È stata pubblicata un’interessante pronuncia della Cassazione in materia di orario di lavoro. La decisione è stata assunta alla luce dell’interpretazione della Suprema Corte di uno dei quesiti posti. I ricorrenti sono dipendenti di una s.p.a. che si occupa di interventi di manutenzione di macchinari per aziende e studi; essi utilizzano sempre l’automezzo aziendale per raggiungere (ad inizio giornata) il luogo in cui effetuare il primo intervento e successivamente, a fine giornata, riportano il veicolo nella sede aziendale.
La questione sollevata dai ricorrenti riguarda la mancata corresponsione della retribuzione del tempo impiegato per raggiungere, a bordo del mezzo aziendale, il primo cliente ed il tempo necessario a coprire la distanza tra il luogo dell’ultimo intervento e l’azienda stessa. I ricorrenti hanno impugnato l’accordo sindacale aziendale che non riconosce questa parte di retribuzione, se non nella misura in cui ecceda eventualmente i 30 minuti al giorno, calcolati su uno standard di 15 minuti a tratta, tra andata e ritorno.
Hanno chiesto che venisse dichiarata nulla la clausola dell’accordo sindacale perchè, ai sensi della normativa applicabile, deve essere retribuito ogni momento in cui il lavoratore è a disposizione del datore di lavoro nello svolgimento delle sue mansioni, incluso il tempo dello spostamento necessario. Hanno chiesto inoltre, eventualmente anche tramite una consulenza tecnica d’uffico di natura contabile, che fosse riconosciuto in loro favore il diritto ad essere retribuiti per 30 minuti al giorno in più rispetto a quanto già percerpito, con condanna del datore di lavoro al pagamento del relativo importo.
La vicenda, che pure vedeva le richieste dei ricorrenti parzialmente accolte sia in primo grado che in appello, giungeva però innanzi alla Suprema Corte perchè, sia il Tribunale che la Corte d’Appello accoglievano sì le domande volte a riconoscere la parziale nullità dell’accordo impugnato, ed il diritto ad una retribuzione del tempo necessario a raggiungere il primo cliente e quello per far ritorno in azienda, ma rigettavano poi la richiesta di condanna del datore di lavoro al pagamento dei relativi importi, per l’asserita mancanza di allegazione e di prove in relazione al tempo effettivamente rivendicato dai lavoratori.
La Cassazione, con una sentenza che, a parere di chi scrive, è destinata a fare da battistrada sull’argomento, completa il ragionamento già iniziato dalle Corti territoriali, esprimendosi come segue.

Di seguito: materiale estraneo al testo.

HMR_1398No15: (No15) | 2.0276e-07 prot_P08263 [extracellular] + pmet_HMR_1398 [cytosol] → S-(PGA1)-glutathione [cytosol] | several | - | GSTA1 | -
HMR_1384_REVNo2: (reversible) (No2) | 2.8935e-08 prot_P09211 [extracellular] + pmet_HMR_1384_REV [cytosol] → 9-deoxy-delta12-PGD2 [cytosol] + GSH [cytosol] | several | - | GSTP1 | -
HMR_1384_REVNo3: (reversible) (No3) | 2.8935e-08 prot_Q99735 [extracellular] + pmet_HMR_1384_REV [cytosol] → 9-deoxy-delta12-PGD2 [cytosol] + GSH [cytosol] | several | - | MGST2 | -
HMR_1384_REVNo4: (reversible) (No4) | 2.8935e-08 prot_O43708 [extracellular] + pmet_HMR_1384_REV [cytosol] → 9-deoxy-delta12-PGD2 [cytosol] + GSH [cytosol] | several | - | GSTZ1 | -
HMR_1384_REVNo5: (reversible) (No5) | 2.8935e-08 prot_P0CG30 [extracellular] + pmet_HMR_1384_REV [cytosol] → 9-deoxy-delta12-PGD2 [cytosol] + GSH [cytosol] | several | - | GSTT2B | -
HMR_1384_REVNo6: (reversible) (No6) | 2.8935e-08 prot_P09488 [extracellular] + pmet_HMR_1384_REV [cytosol] → 9-deoxy-delta12-PGD2 [cytosol] + GSH [cytosol] | several | - | GSTM1 | -
HMR_1384_REVNo7: (reversible) (No7) | 2.8935e-08 prot_P21266 [extracellular] + pmet_HMR_1384_REV [cytosol] → 9-deoxy-delta12-PGD2 [cytosol] + GSH [cytosol] | several | - | GSTM3 | -
HMR_1384_REVNo8: (reversible) (No8) | 2.8935e-08 prot_O14880 [extracellular] + pmet_HMR_1384_REV [cytosol] → 9-deoxy-delta12-PGD2 [cytosol] + GSH [cytosol] | several | - | MGST3 | -
HMR_1384_REVNo9: (reversible) (No9) | 3.7037e-06 prot_O14684 [extracellular] + pmet_HMR_1384_REV [cytosol] → 9-deoxy-delta12-PGD2 [cytosol] + GSH [cytosol] | several | - | PTGES | -
HMR_1384_REVNo10: (reversible) (No10) | 2.8935e-08 prot_P78417 [extracellular] + pmet_HMR_1384_REV [cytosol] → 9-deoxy-delta12-PGD2 [cytosol] + GSH [cytosol] | several | - | GSTO1 | -
HMR_1384_REVNo11: (reversible) (No11) | 2.8935e-08 prot_Q03013 [extracellular] + pmet_HMR_1384_REV [cytosol] → 9-deoxy-delta12-PGD2 [cytosol] + GSH [cytosol] | several | - | GSTM4 | -
HMR_1384_REVNo12: (reversible) (No12) | 2.8935e-08 prot_O15217 [extracellular] + pmet_HMR_1384_REV [cytosol] → 9-deoxy-delta12-PGD2 [cytosol] + GSH [cytosol] | several | - | GSTA4 | -
HMR_1384_REVNo13: (reversible) (No13) | 2.8935e-08 prot_Q9Y2Q3 [extracellular] + pmet_HMR_1384_REV [cytosol] → 9-deoxy-delta12-PGD2 [cytosol] + GSH [cytosol] | several | - | GSTK1 | -
HMR_1384_REVNo14: (reversible) (No14) | 2.8935e-08 prot_P28161 [extracellular] + pmet_HMR_1384_REV [cytosol] → 9-deoxy-delta12-PGD2 [cytosol] + GSH [cytosol] | several | - | GSTM2 | -
HMR_1384_REVNo15: (reversible) (No15) | 2.8935e-08 prot_P08263 [extracellular] + pmet_HMR_1384_REV [cytosol] → 9-deoxy-delta12-PGD2 [cytosol] + GSH [cytosol] | several | - | GSTA1 | -
HMR_1384No2: (No2) | 2.0276e-07 prot_P09211 [extracellular] + pmet_HMR_1384 [cytosol] → S-(9-deoxy-delta12-PGD2)-glutathione [cytosol] | several | - | GSTP1 | -
HMR_1384No3: (No3) | 2.0276e-07 prot_Q99735 [extracellular] + pmet_HMR_1384 [cytosol] → S-(9-deoxy-delta12-PGD2)-glutathione [cytosol] | several | - | MGST2 | -
HMR_1384No4: (No4) | 2.0276e-07 prot_O43708 [extracellular] + pmet_HMR_1384 [cytosol] → S-(9-deoxy-delta12-PGD2)-glutathione [cytosol] | several | - | GSTZ1 | -
HMR_1384No5: (No5) | 2.0276e-07 prot_P0CG30 [extracellular] + pmet_HMR_1384 [cytosol] → S-(9-deoxy-delta12-PGD2)-glutathione [cytosol] | several | - | GSTT2B | -
HMR_1384No6: (No6) | 2.0276e-07 prot_P09488 [extracellular] + pmet_HMR_1384 [cytosol] → S-(9-deoxy-delta12-PGD2)-glutathione [cytosol] | several | - | GSTM1 | -
HMR_1384No7: (No7) | 2.0276e-07 prot_P21266 [extracellular] + pmet_HMR_1384 [cytosol] → S-(9-deoxy-delta12-PGD2)-glutathione [cytosol] | several | - | GSTM3 | -
HMR_1384No8: (No8) | 2.0276e-07 prot_O14880 [extracellular] + pmet_HMR_1384 [cytosol] → S-(9-deoxy-delta12-PGD2)-glutathione [cytosol] | several | - | MGST3 | -
HMR_1384No9: (No9) | 3.7037e-06 prot_O14684 [extracellular] + pmet_HMR_1384 [cytosol] → S-(9-deoxy-delta12-PGD2)-glutathione [cytosol] | several | - | PTGES | -
HMR_1384No10: (No10) | 2.0276e-07 prot_P78417 [extracellular] + pmet_HMR_1384 [cytosol] → S-(9-deoxy-delta12-PGD2)-glutathione [cytosol] | several | - | GSTO1 | -
HMR_1384No11: (No11) | 2.0276e-07 prot_Q03013 [extracellular] + pmet_HMR_1384 [cytosol] → S-(9-deoxy-delta12-PGD2)-glutathione [cytosol] | several | - | GSTM4 | -
HMR_1384No12: (No12) | 2.0276e-07 prot_O15217 [extracellular] + pmet_HMR_1384 [cytosol] → S-(9-deoxy-delta12-PGD2)-glutathione [cytosol] | several | - | GSTA4 | -
HMR_1384No13: (No13) | 2.0276e-07 prot_Q9Y2Q3 [extracellular] + pmet_HMR_1384 [cytosol] → S-(9-deoxy-delta12-PGD2)-glutathione [cytosol] | several | - | GSTK1 | -
HMR_1384No14: (No14) | 2.0276e-07 prot_P28161 [extracellular] + pmet_HMR_1384 [cytosol] → S-(9-deoxy-delta12-PGD2)-glutathione [cytosol] | several | - | GSTM2 | -
HMR_1384No15: (No15) | 2.0276e-07 prot_P08263 [extracellular] + pmet_HMR_1384 [cytosol] → S-(9-deoxy-delta12-PGD2)-glutathione [cytosol] | several | - | GSTA1 | -
HMR_1379_REVNo2: (reversible) (No2) | 2.8935e-08 prot_P09211 [extracellular] + pmet_HMR_1379_REV [cytosol] → delta-12-prostaglandin J2 [cytosol] + GSH [cytosol] | several | - | GSTP1 | -
HMR_1379_REVNo3: (reversible) (No3) | 2.8935e-08 prot_Q99735 [extracellular] + pmet_HMR_1379_REV [cytosol] → delta-12-prostaglandin J2 [cytosol] + GSH [cytosol] | several | - | MGST2 | -
HMR_1379_REVNo4: (reversible) (No4) | 2.8935e-08 prot_O43708 [extracellular] + pmet_HMR_1379_REV [cytosol] → delta-12-prostaglandin J2 [cytosol] + GSH [cytosol] | several | - | GSTZ1 | -
HMR_1379_REVNo5: (reversible) (No5) | 2.8935e-08 prot_P0CG30 [extracellular] + pmet_HMR_1379_REV [cytosol] → delta-12-prostaglandin J2 [cytosol] + GSH [cytosol] | several | - | GSTT2B | -
HMR_1379_REVNo6: (reversible) (No6) | 2.8935e-08 prot_P09488 [extracellular] + pmet_HMR_1379_REV [cytosol] → delta-12-prostaglandin J2 [cytosol] + GSH [cytosol] | several | - | GSTM1 | -
HMR_1379_REVNo7: (reversible) (No7) | 2.8935e-08 prot_P21266 [extracellular] + pmet_HMR_1379_REV [cytosol] → delta-12-prostaglandin J2 [cytosol] + GSH [cytosol] | several | - | GSTM3 | -
HMR_1379_REVNo8: (reversible) (No8) | 2.8935e-08 prot_O14880 [extracellular] + pmet_HMR_1379_REV [cytosol] → delta-12-prostaglandin J2 [cytosol] + GSH [cytosol] | several | - | MGST3 | -
HMR_1379_REVNo9: (reversible) (No9) | 3.7037e-06 prot_O14684 [extracellular] + pmet_HMR_1379_REV [cytosol] → delta-12-prostaglandin J2 [cytosol] + GSH [cytosol] | several | - | PTGES | -
HMR_1379_REVNo10: (reversible) (No10) | 2.8935e-08 prot_P78417 [extracellular] + pmet_HMR_1379_REV [cytosol] → delta-12-prostaglandin J2 [cytosol] + GSH [cytosol] | several | - | GSTO1 | -
HMR_1379_REVNo11: (reversible) (No11) | 2.8935e-08 prot_Q03013 [extracellular] + pmet_HMR_1379_REV [cytosol] → delta-12-prostaglandin J2 [cytosol] + GSH [cytosol] | several | - | GSTM4 | -
HMR_1379_REVNo12: (reversible) (No12) | 2.8935e-08 prot_O15217 [extracellular] + pmet_HMR_1379_REV [cytosol] → delta-12-prostaglandin J2 [cytosol] + GSH [cytosol] | several | - | GSTA4 | -
HMR_1379_REVNo13: (reversible) (No13) | 2.8935e-08 prot_Q9Y2Q3 [extracellular] + pmet_HMR_1379_REV [cytosol] → delta-12-prostaglandin J2 [cytosol] + GSH [cytosol] | several | - | GSTK1 | -
[Guanine ribonucleotide degradation, GMP => Urate (module M00959, partly present)]
1. GMP => Guanosine. GMP + H2O <=> Guanosine + Orthophosphate (R01227, EC 3.1.3.5). Catalysed by 5'/3'-nucleotidase: surE; 5'-nucleotidase / UDP-sugar diphosphatase: mggB.
2. Guanosine <=> Guanine. Guanosine + Orthophosphate <=> Guanine + alpha-D-Ribose 1-phosphate (R02147, EC 2.4.2.1). Catalysed by purine-nucleoside/S-methyl-5'-thioadenosine phosphorylase / adenosine deaminase: yfiH.
3. Guanine => Xanthine. Reaction R01676. No gene of this genome is placed on this step.
4. Xanthine => Urate. Reaction R02103 or R02107. No gene of this genome is placed on this step.

[Further reactions]
  Adenine <=> AMP. AMP + Diphosphate <=> Adenine + 5-Phospho-alpha-D-ribose 1-diphosphate (R00190, EC 2.4.2.7). Catalysed by adenine phosphoribosyltransferase: apt (DTO96_101617).
  Hypoxanthine => IMP. IMP + Diphosphate <=> Hypoxanthine + 5-Phospho-alpha-D-ribose 1-diphosphate (R01132, EC 2.4.2.8). Catalysed by hypoxanthine phosphoribosyltransferase: hpt (DTO96_101984).
  dGTP => Deoxyguanosine. dGTP + H2O <=> Deoxyguanosine + Triphosphate (R01856, EC 3.1.5.1). Catalysed by dGTPase: dgt (DTO96_102324).
  dGMP => Deoxyguanosine. dGMP + H2O <=> Deoxyguanosine + Orthophosphate (R01968, EC 3.1.3.5, 3.1.3.89). Catalysed by 5'/3'-nucleotidase: surE; 5'-nucleotidase: DTO96_102549; 5'-nucleotidase / UDP-sugar diphosphatase: mggB.
  Guanine => GMP. GMP + Diphosphate <=> Guanine + 5-Phospho-alpha-D-ribose 1-diphosphate (R01229, EC 2.4.2.8). Catalysed by hypoxanthine phosphoribosyltransferase: hpt.
  dGMP <=> dGDP. ATP + dGMP <=> ADP + dGDP (R02090, EC 2.7.4.8). Catalysed by guanylate kinase: gmk.
  Uracil => UMP. UMP + Diphosphate <=> Uracil + 5-Phospho-alpha-D-ribose 1-diphosphate (R00966, EC 2.4.2.9). Catalysed by uracil phosphoribosyltransferase: upp (DTO96_101760); pyrimidine operon attenuation protein / uracil phosphoribosyltransferase: pyrR (DTO96_100164).
  UMP => Uridine. UMP + H2O <=> Uridine + Orthophosphate (R00963, EC 3.1.3.5). Catalysed by 5'/3'-nucleotidase: surE; 5'-nucleotidase / UDP-sugar diphosphatase: mggB.
  Uridine => UMP. ATP + Uridine <=> ADP + UMP (R00964, EC 2.7.1.48). Catalysed by uridine kinase: udk_1 (DTO96_100730).
  Uridine => UMP. GTP + Uridine <=> GDP + UMP (R00968, EC 2.7.1.48). Catalysed by uridine kinase: udk_1.
  CMP => Cytidine. CMP + H2O <=> Cytidine + Orthophosphate (R00511, EC 3.1.3.5). Catalysed by 5'/3'-nucleotidase: surE; 5'-nucleotidase / UDP-sugar diphosphatase: mggB.
  Cytidine => CMP. ATP + Cytidine <=> ADP + CMP (R00513, EC 2.7.1.48). Catalysed by uridine kinase: udk_1.
  CMP <=> CDP. ATP + CMP <=> ADP + CDP (R00512, EC 2.7.4.25). Catalysed by CMP/dCMP kinase: cmk (DTO96_100242).
  Cytidine => CMP. GTP + Cytidine <=> GDP + CMP (R00517, EC 2.7.1.48). Catalysed by uridine kinase: udk_1.
  dUMP => dUDP. ATP + dUMP <=> ADP + dUDP (R02098, EC 2.7.4.9). Catalysed by dTMP kinase: tmk_2.
  dUMP => Deoxyuridine. dUMP + H2O <=> Deoxyuridine + Orthophosphate (R02102, EC 3.1.3.5, 3.1.3.89). Catalysed by 5'/3'-nucleotidase: surE; 5'-nucleotidase: DTO96_102549; 5'-nucleotidase / UDP-sugar diphosphatase: mggB.
  dCMP => Deoxycytidine. dCMP + H2O <=> Deoxycytidine + Orthophosphate (R01664, EC 3.1.3.5, 3.1.3.89). Catalysed by 5'/3'-nucleotidase: surE; 5'-nucleotidase: DTO96_102549; 5'-nucleotidase / UDP-sugar diphosphatase: mggB.
  dCMP <=> dCDP. ATP + dCMP <=> ADP + dCDP (R01665, EC 2.7.4.25). Catalysed by CMP/dCMP kinase: cmk.
  dCTP => dUTP. dCTP + H2O <=> dUTP + Ammonia (R02325, EC 3.5.4.13). Catalysed by dCTP deaminase: dcd (DTO96_101867).
  dTMP => Thymidine. dTMP + H2O <=> Thymidine + Orthophosphate (R01569, EC 3.1.3.5, 3.1.3.89). Catalysed by 5'/3'-nucleotidase: surE; 5'-nucleotidase: DTO96_102549; 5'-nucleotidase / UDP-sugar diphosphatase: mggB.
  dTTP => dTMP. dTTP + H2O <=> dTMP + Diphosphate (R11323, EC 3.6.1.-). Catalysed by nucleoside triphosphate pyrophosphatase: yhdE (DTO96_101456).
  Adenosine <=> Adenine. Adenosine + Orthophosphate <=> Adenine + alpha-D-Ribose 1-phosphate (R01561, EC 2.4.2.1). Catalysed by purine-nucleoside/S-methyl-5'-thioadenosine phosphorylase / adenosine deaminase: yfiH.
  Xanthine => Xanthosine 5'-phosphate. Xanthosine 5'-phosphate + Diphosphate <=> Xanthine + 5-Phospho-alpha-D-ribose 1-diphosphate (R02142, EC 2.4.2.8). Catalysed by hypoxanthine phosphoribosyltransferase: hpt.
  Xanthosine 5'-phosphate => Xanthosine. Xanthosine 5'-phosphate + H2O <=> Xanthosine + Orthophosphate (R02719, EC 3.1.3.5). Catalysed by 5'/3'-nucleotidase: surE; 5'-nucleotidase / UDP-sugar diphosphatase: mggB.
  UTP => UMP. UTP + H2O <=> UMP + Diphosphate (R00662, EC 3.6.1.-). Catalysed by nucleoside triphosphate pyrophosphatase: yhdE; UTP pyrophosphatase: DTO96_101386.
  CTP => CMP. CTP + H2O <=> CMP + Diphosphate (R00515, EC 3.6.1.-). Catalysed by nucleoside triphosphate pyrophosphatase: yhdE.
  XTP => Xanthosine 5'-phosphate. XTP + H2O <=> Xanthosine 5'-phosphate + Diphosphate (R02720, EC 3.6.1.66). Catalysed by XTP/dITP diphosphohydrolase: DTO96_101361.
  dIDP <=> dITP. ATP + dIDP <=> ADP + dITP (R03530, EC 2.7.4.6). Catalysed by nucleoside-diphosphate kinase: ndk.
  dITP => 2'-Deoxyinosine 5'-phosphate. dITP + H2O <=> 2'-Deoxyinosine 5'-phosphate + Diphosphate (R03531, EC 3.6.1.66). Catalysed by XTP/dITP diphosphohydrolase: DTO96_101361.
  2'-Deoxyinosine 5'-phosphate => Deoxyinosine. 2'-Deoxyinosine 5'-phosphate + H2O <=> Deoxyinosine + Orthophosphate (R12958, EC 3.1.3.5, 3.1.3.89). Catalysed by 5'/3'-nucleotidase: surE; 5'-nucleotidase: DTO96_102549; 5'-nucleotidase / UDP-sugar diphosphatase: mggB.
  IDP <=> ITP. ATP + IDP <=> ADP + ITP (R00722, EC 2.7.4.6). Catalysed by nucleoside-diphosphate kinase: ndk.
  dAMP <=> dADP. ATP + dAMP <=> ADP + dADP (R01547, EC 2.7.4.3). Catalysed by adenylate kinase: adk.
  dAMP => Deoxyadenosine. dAMP + H2O <=> Deoxyadenosine + Orthophosphate (R02088, EC 3.1.3.5, 3.1.3.89). Catalysed by 5'/3'-nucleotidase: surE; 5'-nucleotidase: DTO96_102549; 5'-nucleotidase / UDP-sugar diphosphatase: mggB.
Pathway: Metabolic pathways - Nocardia wallacei (part 2 of 9)
KEGG pathway nwl01100
Organism: Nocardia wallacei (Prokaryotes > Bacteria > Actinomycetota > Nocardia)

## Tetrahydrofolate biosynthesis, GTP => THF (module M00126, complete in this genome)
Step 2: Formamidopyrimidine nucleoside triphosphate <=> 2,5-Diaminopyrimidine nucleoside triphosphate. Formamidopyrimidine nucleoside triphosphate + H2O <=> 2,5-Diaminopyrimidine nucleoside triphosphate + Formate (R05046, EC 3.5.4.16). Catalysed by GTP cyclohydrolase IA: folE.
Step 3: 2,5-Diaminopyrimidine nucleoside triphosphate <=> 2,5-Diamino-6-(5'-triphosphoryl-3',4'-trihydroxy-2'-oxopentyl)-amino-4-oxopyrimidine (R05048, EC 3.5.4.16). Catalysed by GTP cyclohydrolase IA: folE.
Step 4: 2,5-Diamino-6-(5'-triphosphoryl-3',4'-trihydroxy-2'-oxopentyl)-amino-4-oxopyrimidine <=> 7,8-Dihydroneopterin 3'-triphosphate. 7,8-Dihydroneopterin 3'-triphosphate + H2O <=> 2,5-Diamino-6-(5'-triphosphoryl-3',4'-trihydroxy-2'-oxopentyl)-amino-4-oxopyrimidine (R04639, EC 3.5.4.16). Catalysed by GTP cyclohydrolase IA: folE.
Step 5: 7,8-Dihydroneopterin 3'-triphosphate <=> Dihydroneopterin phosphate. Reaction R04638. No gene of this genome is placed on this step.
Step 6: Dihydroneopterin phosphate <=> 7,8-Dihydroneopterin. Reaction R04621. No gene of this genome is placed on this step.
  Alternative to steps 5-6: 7,8-Dihydroneopterin 3'-triphosphate <=> 7,8-Dihydroneopterin. 7,8-Dihydroneopterin 3'-triphosphate + 3 H2O <=> 7,8-Dihydroneopterin + 3 Orthophosphate (R04620, EC 3.1.3.1). Catalysed by alkaline phosphatase D: phoD (NWFMUON74_18520), NWFMUON74_19210.
Step 7: 7,8-Dihydroneopterin <=> 6-(Hydroxymethyl)-7,8-dihydropterin. 7,8-Dihydroneopterin <=> Glycolaldehyde + 6-(Hydroxymethyl)-7,8-dihydropterin (R03504, EC 4.1.2.25). Catalysed by 7,8-dihydroneopterin aldolase/epimerase/oxygenase: folB (NWFMUON74_04210).
Step 8: 6-(Hydroxymethyl)-7,8-dihydropterin <=> 6-Hydroxymethyl-7,8-dihydropterin diphosphate. ATP + 6-(Hydroxymethyl)-7,8-dihydropterin <=> AMP + 6-Hydroxymethyl-7,8-dihydropterin diphosphate (R03503, EC 2.7.6.3). Catalysed by 2-amino-4-hydroxy-6-hydroxymethyldihydropteridine diphosphokinase: NWFMUON74_04220.
Step 9: From the product of step 7: 6-(Hydroxymethyl)-7,8-dihydropterin <=> Dihydropteroate. 6-(Hydroxymethyl)-7,8-dihydropterin + 4-Aminobenzoate <=> Dihydropteroate + H2O (R03066, EC 2.5.1.15). Catalysed by dihydropteroate synthase: folP (NWFMUON74_04200).
Step 10: From the product of step 8: 6-Hydroxymethyl-7,8-dihydropterin diphosphate <=> Dihydropteroate. 6-Hydroxymethyl-7,8-dihydropterin diphosphate + 4-Aminobenzoate <=> Diphosphate + Dihydropteroate (R03067, EC 2.5.1.15). Catalysed by dihydropteroate synthase: folP.
Step 11: Dihydropteroate <=> Dihydrofolate. ATP + Dihydropteroate + L-Glutamate <=> ADP + Orthophosphate + Dihydrofolate (R02237, EC 6.3.2.12, 6.3.2.17). Catalysed by dihydrofolate synthase / folylpolyglutamate synthase: NWFMUON74_54570.
Step 12: Dihydrofolate <=> Tetrahydrofolate. Tetrahydrofolate + NAD+ <=> Dihydrofolate + NADH + H+ (R00936, EC 1.5.1.3). Catalysed by dihydrofolate reductase: folA (NWFMUON74_15380), NWFMUON74_63860. Alternatively: Tetrahydrofolate + NADP+ <=> Dihydrofolate + NADPH + H+ (R00939, EC 1.5.1.3). Catalysed by dihydrofolate reductase: folA, NWFMUON74_63860.
Cardiolipin Biosynthesis CL(15:0/18:2(9Z,11Z)/19:0/21:0) (PW305592)

Organism: Mus musculus
Category: Metabolic
Propagated by homology from PW223617

Description
Cardiolipin (CL) is an important component of the inner mitochondrial membrane where it constitutes about 20% of the total lipid composition. It is essential for the optimal function of numerous enzymes that are involved in mitochondrial energy metabolism (Wikipedia). Cardiolipin biosynthesis occurs mainly in the mitochondria, but there also exists an alternative synthesis route for CDP-diacylglycerol that takes place in the endoplasmic reticulum. This second route may supplement this pathway. All membrane-localized enzymes are coloured dark green in the image. First, dihydroxyacetone phosphate (or glycerone phosphate) from glycolysis is used by the cytosolic enzyme glycerol-3-phosphate dehydrogenase [NAD(+)] to synthesize sn-glycerol 3-phosphate. Second, the mitochondrial outer membrane enzyme glycerol-3-phosphate acyltransferase esterifies an acyl-group to the sn-1 position of sn-glycerol 3-phosphate to form 1-acyl-sn-glycerol 3-phosphate (lysophosphatidic acid or LPA). Third, the enzyme 1-acyl-sn-glycerol-3-phosphate acyltransferase converts LPA into phosphatidic acid (PA or 1,2-diacyl-sn-glycerol 3-phosphate) by esterifying an acyl-group to the sn-2 position of the glycerol backbone. PA is then transferred to the inner mitochondrial membrane to continue cardiolipin synthesis. Fourth, magnesium-dependent phosphatidate cytidylyltransferase catalyzes the conversion of PA into CDP-diacylglycerol. Fifth, CDP-diacylglycerol--glycerol-3-phosphate 3-phosphatidyltransferase synthesizes phosphatidylglycerophosphate (PGP). Sixth, phosphatidylglycerophosphatase and protein-tyrosine phosphatase dephosphorylates PGP to form phosphatidylglycerol (PG). Last, cardiolipin synthase catalyzes the synthesis of cardiolipin by transferring a phosphatidyl group from a second CDP-diacylglycerol to PG. It requires a divalent metal cation cofactor.

Proteins
Glycerol-3-phosphate dehydrogenase [NAD(+)], cytoplasmic (Gpd1, P13707); Glycerol-3-phosphate dehydrogenase [NAD(+)], cytoplasmic (Gpd1, Q5DTS5); 1-Acyl-sn-glycerol-3-phosphate acyltransferase epsilon (Agpat5, Q9D1E8); 1-acyl-sn-glycerol-3-phosphate acyltransferase epsilon (Agpat5, Q8CGN6); Phosphatidate cytidylyltransferase 2 (Cds2, Q99L43); Phosphatidate cytidylyltransferase 2 (Cds2, Q6NSU1); CDP-diacylglycerol--glycerol-3-phosphate 3-phosphatidyltransferase, mitochondrial (Pgs1, Q8BHF7); CDP-diacylglycerol--glycerol-3-phosphate 3-phosphatidyltransferase, mitochondrial (Pgs1, Q8R4R7); Phosphatidylglycerophosphatase and protein-tyrosine phosphatase 1 (Ptpmt1, Q66GT5); Phosphatidylglycerophosphatase and protein-tyrosine phosphatase 1 (Ptpmt1, Q9D622); Glycerol-3-phosphate acyltransferase; Cardiolipin synthase

Genes in the diagram
Gpam, Crls1

Metabolites
CDP-DG(15:0/15:0); Coenzyme A; Cytidine monophosphate; Cytidine triphosphate; Dihydroxyacetone phosphate; Glycerol 3-phosphate; Hydrogen Ion; LysoPA(15:0/0:0); NAD; NADH; Oleoyl-CoA; PA(15:0/15:0); PG(16:0/16:0); PGP(15:0/15:0); Phosphate; Pyrophosphate; Tetradecanoyl-CoA ; Water

Reactions among these elements
1. Dihydroxyacetone phosphate + NADH => Glycerol 3-phosphate + NAD; enzyme: Glycerol-3-phosphate dehydrogenase [NAD(+)], cytoplasmic (Gpd1)
2. CDP-DG(15:0/15:0) + Glycerol 3-phosphate => PGP(15:0/15:0) + Cytidine monophosphate; enzyme: CDP-diacylglycerol--glycerol-3-phosphate 3-phosphatidyltransferase, mitochondrial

Se la clausola impugnata dai ricorrenti è nulla, e da ciò logicamente e giuridicamente consegue che il tempo impiegato dai lavoratori per raggiungere il domicilio del primo cliente, insieme a quello speso per far ritorno in azienda dalla sede del’ultimo cliente sono da retribuire – in ossequio al principio della corrispettività delle prestazioni in materia giuslavoristica (alla quantità e qualità del lavoro corrisponde sempre una retribuzione proporzionata e sufficiente) – a maggior ragione, seguendo il ragionamento della Corte, il Tribunale di prime cure avrebbe dovuto accertare (anche disponendo una consulenza tecnica d’ufficio, ovvero una perizia giurata redatta da un esperto nominato dal giudice) il quantum spettante ai lavoratori, anche avvalendosi del sistema di geolocalizzazione del veicolo aziendale.
Di conseguenza la Cassazione ha accolto totalmente le richieste dei ricorrenti, rinviando alla Corte d’Appello per la quantificazione del dovuto ai lavoratori.
Si tratta di un importante riconoscimento dei diritti dei lavoratori (troppo spesso non pienamente riconosciuti nel nostro Paese), che la Cassazione ha ritenuto meritevoli di accoglimento e di esatta e puntuale valutazione.